Par acte extrajudiciaire en date du 28 juin 2017, la SCI [Adresse 5] a signifié à la société VILLA [Adresse 5] un congé avec offre de renouvellement à effet du 31 décembre 2017 à minuit en sollicitant la fixation du loyer de renouvellement à la somme de 220.000 euros.
Faute pour le bailleur d'avoir notifié un mémoire aux fins de fixation du loyer du bail renouvelé avant le 1er janvier 2020, le bail a été renouvelé pour une durée de neuf années à compter du 1er janvier 2018 pour se terminer le 31 décembre 2026 aux clauses et conditions du bail expiré et notamment financières.
Par acte délivré le 15 mai 2020, la SCI [Adresse 5] a fait assigner devant ce tribunal la société VILLA [Adresse 5] sollicitant notamment la résiliation judiciaire du bail commercial du 25 septembre 2008 sur le fondement des articles 1103, 1124 et 1741 du code civil et l'expulsion de la locataire.

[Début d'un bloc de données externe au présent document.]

Genes (593): ABAT ABCC4 ABCC5 ACADL ACADSB ACBD4 ACKR3 ACP3 ACTA2 ACTG2 ACTR2 ADAMTS5 ADCY7 ADGRG6 ADGRL4 ADIRF ADORA3 AGO2 AGR2 AGTR1 AHSP AIDA AKAP9 AKR1C1 AKR1C2 AKR1C3 ALDH1A3 ALDH3A2 ALOX15B AMACR ANAPC15 ANAPC2 ANG ANKRD36 ANPEP ANXA3 AOC1 APBA2 APLNR APOC1 APOE AR ARCN1 ARG1 ARG2 ARHGEF5 ARID1A ASF1B ASNS ASPM ASPN ATAD3A ATF3 AURKA AZGP1 BCAS1 BCL6 BGLAP BGN BICD2 BIRC5 BUB1B C1orf115 C1orf116 CA1 CA2 CAMK2N1 CANT1 CCL18 CCL2 CCN1 CCNA2 CCNB1 CCNB2 CCNE1 CCR1 CD14 CD151 CD163 CD200 CD36 CDC20 CDC37 CDC50B CDC7 CDCA3 CDH11 CDK1 CDKN3 CDV3 CEMIP CENPE CENPF CEP15 CEP55 CFB CFH CHMP4A CHN1 CHRDL1 CHRM2 CHRM3 CIRBP CKS2 CLDN8 CLPP CNIH4 CNN1 CNP CNPY3 CNTNAP2 COCH COL10A1 COL11A1 COL1A1 COL1A2 COL3A1 COL4A1 COL4A2 COL5A1 COL5A2 COL5A3 COL6A3 COPS7B COPZ2 CORO1C CPE CSF1R CSGALNACT1 CSPG5 CSPP1 CSRP1 CSRP2 CTBS CTSC CTSK CTSV CUX2 CYP1A1 CYP26A1 CYP26B1 CYP39A1 CYP4F12 CYTH2 DCN DDIT4 DDX39A DEAF1 DEFA1 DEFA4 DES DGKH DHCR24 DHRS7 DHX38 DIXDC1 DLGAP5 DMXL1 DNA2 DNAJC7 DNMT3B DONSON DPF2 DPP4 DPT DPYSL2 DTL DUSP1 DYSF EAF2 EGFL6 EGR1 EGR2 EIF2S3 EIF3G ELAPOR1 ENPEP ENPP2 ENTPD1 ENTPD3 ENY2 EPHX2 EPPK1 EVI2A EXOSC2 EZH2 F13A1 F3 FABP4 FAM174B FAP FBN1 FCGR3B FERMT1 FHOD3 FLCN FMO3 FMOD FN1 FOS FOSB FOXM1 FUCA1 FXYD3 GABRP GALNT12 GDF15 GHR GINS1 GINS2 GJA1 GMDS GMFG GMPR GNL3L GNMT GOLM1 GPNMB GREB1 GRP GSDMB GSTT1 GSTZ1 GTF2H3 GULP1 H2BC9 HAUS2 HBA1 HBB HBD HBE1 HBG1 HCLS1 HDLBP HERC6 HERPUD1 HGD HJURP HMGB2 HMMR HNRNPAB HOXB13 HOXB7 HOXC6 HPN HPRT1 HPS5 HSD17B6 HSPA9 HSPB8 HSPBP1 HSPH1 IBSP IFI27 IFI30 IFNA10 IFT56 IGF2 IGF2BP2 IGK IGSF6 IL1R1 IQGAP2 ITGA10 ITGAM ITGBL1 ITPKB JUN JUP KBTBD11 KCNJ2 KCNN2 KCTD12 KIF11 KIF14 KIF15 KIF18B KIF20A KIF4A KIFC1 KIZ KLF15 KLF4 KLK11 KLK2 KLK3 KNTC1 KPNA2 KPTN KRT13 KRT14 KRT15 KRT18 KRT5 LAMB1 LAMC1 LAPTM5 LAS1L LBR LEF1 LGALS1 LHFPL6 LMO2 LMOD1 LOXL2 LPCAT1 LPL LRP4 LRRC15 LRRC37A3 LRRN3 LSAMP LTBP2 LUM LY86 LY96 MAD2L1 MAFB MAFF MAGEA12 MAGEA3 MAGEA6 MAOB MAP4K4 MAZ MCM4 MCM6 MCM7 MCUB MEIS2 MELK MEPE MICOS10-NBL1 MKI67 MMD MME MMP11 MMP13 MMP2 MMP9 MPI MPO MRC1 MRGBP MRPL11 MS4A4A MS4A6A MSMB MT1E MT1F MT1G MT1H MT1HL1 MT1M MT1X MXRA5 MYBPC1 MYH11 MYL9 MYLK NAA15 NAAA NAV3 NBL1 NCAPD3 NCAPG NCAPG2 NCF2 NDRG1 NEFH NEIL3 NEK2 NEU1 NFIB NGLY1 NIBAN1 NIPSNAP3B NPDC1 NPY NR4A2 NRIP3 NRXN3 NUCB1 NUDT11 NUSAP1 ODAM ODC1 OIP5 OLFM4 OLFML2A OLFML2B OLFML3 OMD OR51E2 ORC6 P3H2 PABPN1 PAF1 PAGE4 PAK1IP1 PAMR1 PBK PCLAF PCOLCE PCP4 PDE2A PDE4B PDE8B PDIA3 PDZRN3 PECAM1 PEMT PGM3 PHTF2 PLA1A PLCB2 PLOD2 PLS3 PLXNA1 PMEPA1 PMP22 PNN PODNL1 POLQ POSTN PPBP PPEF1 PPL PPP1R10 PPP1R14B PRC1 PRPF39 PRR11 PRSS53 PRSS8 PRX PTGDS PTGS2 PTOV1 PTPN13 PTPRD PTPRE PTPRN2 PTPRZ1 PTTG1 PTX3 PUS7 QDPR RAB31 RAB3B RACGAP1 RAD51 RAI14 RAP1GDS1 RASL11B RDH11 RFTN1 RHOBTB1 RLN1 RNASE1 RNASE3 RNASE4 RNASE6 RNF19A RPL10L RRM2 S100A2 S100A4 S100A8 SATB1 SCP2 SDC1 SEC14L2 SEC61A1 SELENBP1 SERHL2 SERPINA3 SERPINE2 SERPINF1 SERPINI1 SFRP1 SGK1 SGSH SGTA SHMT2 SIL1 SLA SLC1A3 SLC22A3 SLC38A6 SLC39A14 SLC44A4 SLC4A1 SLC5A3 SLC7A7 SLPI SMC4 SMC6 SMPDL3A SMS SNAI2 SNRNP40 SNX6 SORD SPAG5 SPARC SPDEF SPDL1 SPDYE2 SPINT1 SPOCK1 SPP1 SQOR SRGN SSX4 ST6GAL1 STAB1 STAG2 STC2 STEAP4 SULF1 SULT1A1 SV2B SVEP1 SYNE3 SYNJ2BP SYNM SYT17 TACC3 TACSTD2 TADA3 TAGLN TAOK3 TARDBP TCEAL2 TCF21 TECR TENT5C TFRC TGFBI TGFBR1 THBS2 THBS4 THY1 THYN1 TK1 TLE1 TMEM106C TMPRSS2 TNFAIP6 TNFSF10 TNS3 TOP2A TPM2 TPX2 TRAPPC10 TRIM28 TROAP TRPM4 TRPM8 TSPAN1 TSPAN5 TSPAN8 TTC13 TTC38 TTK TTPA TUBB2A TYMS TYROBP UAP1 UBE2W UBQLN2 UGT2B15 URB2 VCAM1 VCAN VIM VPS52 VSIG4 VWA1 WIF1 WLS WNT5A WNT5B XBP1 XPNPEP3 XPO1 ZFP36 ZNF160 ZNF552 ZNF721 ZWINT
Column: mmc1.xlsx-Sheet1-Supplementary_Table_1_Detailed_information_of_differentially_expressed_genes_in_GSE32269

Par un jugement en date du 16 mars 2023, le tribunal judiciaire de Paris a débouté la société SCI [Adresse 5] de ses demandes et l'a condamnée à payer à la société VILLA [Adresse 5] la somme de 2.500 euros au titre de l'article 700 du code de procédure civile, ainsi qu'aux dépens.
La SCI [Adresse 5] a, par déclaration en date du 11 avril 2023, interjeté appel de ce jugement.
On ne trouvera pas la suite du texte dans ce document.